Some of the lines below need repeating. Reproduce exactly those between the lines holding "- Rattus norvegicus (rat): Enah" and "Identifier: Q9UBQ7", inclusive.
(Supplied data)
Pathway figure: Molecular signaling pathway involved in autophagy.Notes: Autophagy responses are sensed by AMP-activated kinase (AMPK) and mTOR1
Paper: Autophagy in hepatocellular carcinomas: from pathophysiology to therapeutic response. Srikanta Dash, et al. Hepat Med. 2016;8:9-20. PMC4772942, F2

Caption: Molecular signaling pathway involved in autophagy.Notes: Autophagy responses are sensed by AMP-activated kinase (AMPK) and mTOR1. The phosphorylation of ULK complex can be initiated by AMPK activation due to low ATP:AMP ratio or mTOR inhibition due to nutrient starvation. Activation of ULK complex initiates series of reactions that lead to the engulfment of the cellular constituents in a double-membrane structure called autophagosome. The autophagosome then fuses with lysosome to form autophagolysosome in which the contents are digested by lysosomal enzymes into basic nutrients (sugars, lipids, amino acids, and nucleosides), which are released into the cytoplasm for subsequent use.Abbreviation: HCC, hepatocellular carcinoma.
# Benzhydrocodone hydrochloride (USAN)
KEGG drug D10692

Properties
- Formula: C25H25NO4. HCl
- Exact mass: 439.1550
- Mol weight: 439.93

Efficacy
- Analgesic, Opioid receptor agonist

Targets
- OPRM1

Pathways of the targets
- Neuroactive ligand-receptor interaction (hsa04080)
- Morphine addiction (hsa05032)

Metabolism
- Enzyme: CYP2D6, CYP3A4

Class
- Metabolizing enzyme substrate
- DG01644  CYP2D6 substrate
- DG01633  CYP3A/CYP3A4 substrate
- DG02913  CYP3A4 substrate

Classification
- Drug groups > Metabolizing enzyme substrate > DG01644  CYP2D6 substrate > DG01850  Benzhydrocodone
- Drug groups > Metabolizing enzyme substrate > DG01633  CYP3A/CYP3A4 substrate > DG02913  CYP3A4 substrate > DG01850  Benzhydrocodone
- Target-based classification of drugs > G Protein-coupled receptors > Rhodopsin family > Opioid > OPRM1
- Drug metabolizing enzymes and transporters [br08309.html] > Drug metabolizing enzymes

Comment
- Active form of prodrug: Hydrocodone
- Chemical structure group: DG01850
- Product (mixture): D11628<US>

Cross-references
- CAS: 1379679-42-1
- PubChem: 254741653
IRX2 (iroquois homeobox 2)
Gallus gallus, PhosphoSitePlus regulatory sites

Protein type: DNA-binding; Transcription factor
UniProt: Q9PU52

Modified sites with a known effect (3):
- S46 phosphorylation: SSSGSAFsPYPGSAA | process: transcription, altered | PMID 15133517
- S65 phosphorylation: AAATGFTsPLQYSTD | process: transcription, altered | PMID 15133517
- S326 phosphorylation: AALGGRAsPGPPTPA | process: transcription, altered | PMID 15133517
quercetin 3,7,3',4'-tetrasulfate
Homo sapiens, Comparative Toxicogenomics Database, MeSH C503991

Quercetin 3,7,3',4'-tetrasulfate results in increased activity of protein:
- SERPIND1 (PMID 11958811)

Interactions in context:
- quercetin 3,7,3',4'-tetrasulfate inhibits the reaction [SERPIND1 protein results in increased degradation of F2 protein] (PMID 11958811)
- quercetin 3,7,3',4'-tetrasulfate inhibits the reaction [15-Hydroxy-11 alpha,9 alpha-(epoxymethano)prosta-5,13-dienoic Acid binds to and results in increased activity of TBXA2R protein] (PMID 15792681)
Curated chemical-gene interactions, Comparative Toxicogenomics Database
Organism: organism not stated

The compound binds to protein:
- F2 (PMID 7923645)

Interactions in context:
- the compound binds to and results in decreased activity of F2 protein (PMID 22207716)

Compound: Hirudins (MeSH D006629)
# Batatasin I
KEGG compound C10246
Also called: 2,5,7-Trimethoxyphenanthren-3-ol

Properties:
- Formula: C17H16O4
- Exact mass: 284.1049
- Mol weight: 284.31

Classification:
- Phytochemical compounds > Shikimate / acetate-malonate pathway derived compounds > Stilbenoids > Phenanthrenes

Cross-references:
- CAS: 51415-00-0
- PubChem: 12432
- KNApSAcK: C00000325
- NIKKAJI: J11.651C
ACP5 (Homo sapiens): relations recorded in HumanCyc
The pairs below are inferred automatically from reactions and complexes. Any citations are for those, not for the pair itself.

ACP5 catalyses a step that precedes the step catalysed by SULT1C3; SULT1E1.
ACP5 controls consumption of phosphate monoester.
ACP5 controls production of alcohol.
Reaction: 1,2-Diacyl-sn-glycerol(16:0/18:3(6Z,9Z,12Z)) (MNXM1091515) + ATP (MNXM3) = 1-hexadecanoyl-2-6,9,12-octadecatrienoyl-sn-glycerol-3-phosphate (MNXM1093529) + ADP (MNXM40333)
Not balanced or not checked.
Compounds:
- 1,2-Diacyl-sn-glycerol(16:0/18:3(6Z,9Z,12Z)) (MNXM1091515; biggM:12dgr160183n6)
- ATP (MNXM3; chebi:30616), C10H12N5O13P3, charge -4, SMILES NC1=NC=NC2=C1N=CN2[C@@H]1O[C@H](COP(=O)([O-])OP(=O)([O-])OP(=O)([O-])[O-])[C@@H](O)[C@H]1O
- 1-hexadecanoyl-2-6,9,12-octadecatrienoyl-sn-glycerol-3-phosphate (MNXM1093529; biggM:pa160183n6)
- ADP (MNXM40333; chebi:456216), C10H12N5O10P2, charge -3, SMILES NC1=NC=NC2=C1N=CN2[C@@H]1O[C@H](COP(=O)([O-])OP(=O)([O-])[O-])[C@@H](O)[C@H]1O

The same reaction in each source database:
- BiGG: ADP C10H12N5O10P2 + H+ + 1-hexadecanoyl-2-6,9,12-octadecatrienoyl-sn-glycerol-3-phosphate = ATP C10H12N5O13P3 + 1,2-Diacyl-sn-glycerol(16:0/18:3(6Z,9Z,12Z))

Names: Diacylglycerol kinase(16:0/18:3(6Z,9Z,12Z))

Source identifiers: BiGG DAGK_PALM_GLNA_c
MetaNetX MNXR155646
MNXR197800: reaction in the MetaNetX namespace

Reaction: beta-D-glucose (MNXM1364060) + D-glucose (MNXM1364061) = D-cellobiose (MNXM726888) + H2O (WATER)
Mass and charge balanced.
Compounds:
- beta-D-glucose (MNXM1364060; chebi:15903), C6H12O6, charge 0, SMILES OC[C@H]1O[C@@H](O)[C@H](O)[C@@H](O)[C@@H]1O
- D-glucose (MNXM1364061; chebi:4167), C6H12O6, charge 0, SMILES OC[C@H]1OC(O)[C@H](O)[C@@H](O)[C@@H]1O
- D-cellobiose (MNXM726888; chebi:17057), C12H22O11, charge 0, SMILES OC[C@H]1O[C@@H](O[C@H]2[C@H](O)[C@@H](O)C(O)O[C@@H]2CO)[C@H](O)[C@@H](O)[C@@H]1O
- H2O (WATER; mnx:WATER), H2O, charge 0, SMILES [H]O[H]

The same reaction in each source database:
- Rhea 30679: D-cellobiose + H2O = beta-D-glucose + D-glucose
Substrates and products in Human immunodeficiency virus 1: dTTP + DNAn -> diphosphate + DNAn+1 (incorporation of dTTP into poly(rA)-p(dT)15) [Konishi 2013]; HIV-1 RT has high substrate affinity and low susceptibility to formamide, and low fidelity. Extremely high fidelity is not required for detection of a target RNA in RT-polymerase chain reaction and RNA-specific amplification, and an isothermal reaction that is widely used in clinical diagnosis, in which RT synthesizes promoter-bearing double-stranded DNA with the help of its RNase H activity [Konishi 2013]; ((1s,3s)-3-(7-amino-2H-2,3,5,6-tetraazabenzo[cd]azulen-2-yl)cyclobutyl)methyl tetrahydrogen triphosphate + DNAn -> diphosphate + DNAn+1 [Kim 2012]; 2'-fluoro-N-cyclobutyladenosine triphosphate + DNAn -> diphosphate + DNAn+1 [Kim 2012]; N-cyclobutyladenosine analogues can act as substrates for incorporation by HIV-1 RT and be a potential scaffold for HIV inhibitors, overview [Kim 2012]; N-cyclobutyladenosine triphosphate + DNAn -> diphosphate + DNAn+1 [Kim 2012]; N-cyclobutyladenosine-phosphonyl diphosphate + DNAn -> diphosphate + DNAn+1 [Kim 2012]; tenofovir diphosphate + DNAn -> diphosphate + DNAn+1 [Kim 2012]; reverse transcriptases perform template switches when there is a very short (two-nucleotide) complementarity between the 3' ends of the primer (donor) strand and the DNA or RNA template acceptor strands. Combined two-step clamp/DNA polymerase activity, where the initial clamp is followed by DNA synthesis, overview [Oz-Gleenberg 2012]; deoxynucleoside triphosphate + DNAn -> diphosphate + DNAn+1 (Ext-T DNA 23-mer primer annealed to the RNA 40-mer template) [Kennedy 2010]; 3'-azido-2',3'-dideoxy-2,6-diaminopurine-beta-D-ribofuranosyl 5'-triphosphate + DNAn -> diphosphate + ? (incorporation activity of the enzyme with the enzyme inhibitor as A analogue or G analogue) [Herman 2012]; 3'-azido-2',3'-dideoxy-2-amino-6-chloropurine-beta-D-ribofuranosyl 5'-triphosphate + DNAn -> diphosphate + ? (incorporation activity of the enzyme with the enzyme inhibitor as A analogue or G analogue) [Herman 2012]; 3'-azido-2',3'-dideoxy-2-amino-6-methoxypurine-beta-D-ribofuranosyl 5'-triphosphate + DNAn -> diphosphate + ? (incorporation activity of the enzyme with the enzyme inhibitor as A analogue or G analogue) [Herman 2012]; 3'-azido-2',3'-dideoxy-2-amino-6-N-allylaminopurine-beta-D-ribofuranosyl 5'-triphosphate + DNAn -> diphosphate + ? (incorporation activity of the enzyme with the enzyme inhibitor as A analogue or G analogue) [Herman 2012]
Ortholog: enabled
KEGG ortholog K05746
Symbol: ENAH, MENA

Pathways:
- Rap1 signaling pathway (map04015)
- Axon guidance (map04360)
- Cadherin signaling (map04519)
- Regulation of actin cytoskeleton (map04810)

Genes in model organisms:
- Homo sapiens (human): ENAH
- Mus musculus (house mouse): Enah
- Drosophila melanogaster (fruit fly): ena
- Rattus norvegicus (rat): Enah
- Danio rerio (zebrafish): enah

References:
- Boeda B et al. Tes, a specific Mena interacting partner, breaks the rules for EVH1 binding. Mol Cell 28:1071-82 (2007) PMID:18158903
Target: GRHPR
Organism: Homo sapiens
Identifier: Q9UBQ7
Protein name: Glyoxylate reductase/hydroxypyruvate reductase

Regulation collected from pathway and interaction resources:
- PPARA (Peroxisome proliferator-activated receptor alpha) induces transcription of GRHPR [ExTRI, NTNU.Curated; PMID 15840574]
- Binding partners, no direction known: LSM1 [HPRD, SPIKE; PMID 15231747, 17145710]

Intercellular roles and location: intracellular
Pathway figure: Model depicting the proposed effect of the membrane-permeant peptide TAT-GESV on NMDAR signaling in neuropathic pain
Paper: Disruption of nNOS-NOS1AP protein-protein interactions suppresses neuropathic pain in mice. Wan-Hung Lee, et al. Pain. 2018 May;159(5):849-863. PMC6085107, F10

Caption: Model depicting the proposed effect of the membrane-permeant peptide TAT-GESV on NMDAR signaling in neuropathic pain. NMDARs typically consist of two NR1 subunits and two NR2 subunits. The latter can interact via its C-terminus with the PDZ1 domain of the scaffolding protein postsynaptic density 95 kDa (PSD95), which tethers the enzyme neuronal nitric oxide synthase (nNOS) to the NMDAR, whereas the PDZ2 domain of PSD95 is free to recruit nNOS via its β-finger (orange loop). Preceding the β-finger of nNOS is a canonical PDZ domain that recruits NOS1AP, an adaptor protein that recruits the p38 MAPK activator MKK3 and mediates nNOS-dependent activation of p38MAPK activity [] (left panel). Activation of p38 MAPK leads to phosphorylation of its substrates such as serine 15 on p53, which in this study is used as a surrogate marker of p38 MAPK activation. We propose that this pathway mediates the contribution of NMDAR-nNOS signaling to central sensitization and chronic pain. We postulate that TAT-GESV (right panel) displaces NOS1AP from the PDZ domain of nNOS, uncoupling the p38 MAPK-p53 pathway from the NMDAR-PSD95-nNOS complex, thereby reducing central sensitization and chronic pain.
(End Supplied data)
• _Written answer_
- Rattus norvegicus (rat): Enah
- Danio rerio (zebrafish): enah

References:
- Boeda B et al. Tes, a specific Mena interacting partner, breaks the rules for EVH1 binding. Mol Cell 28:1071-82 (2007) PMID:18158903
Target: GRHPR
Organism: Homo sapiens
Identifier: Q9UBQ7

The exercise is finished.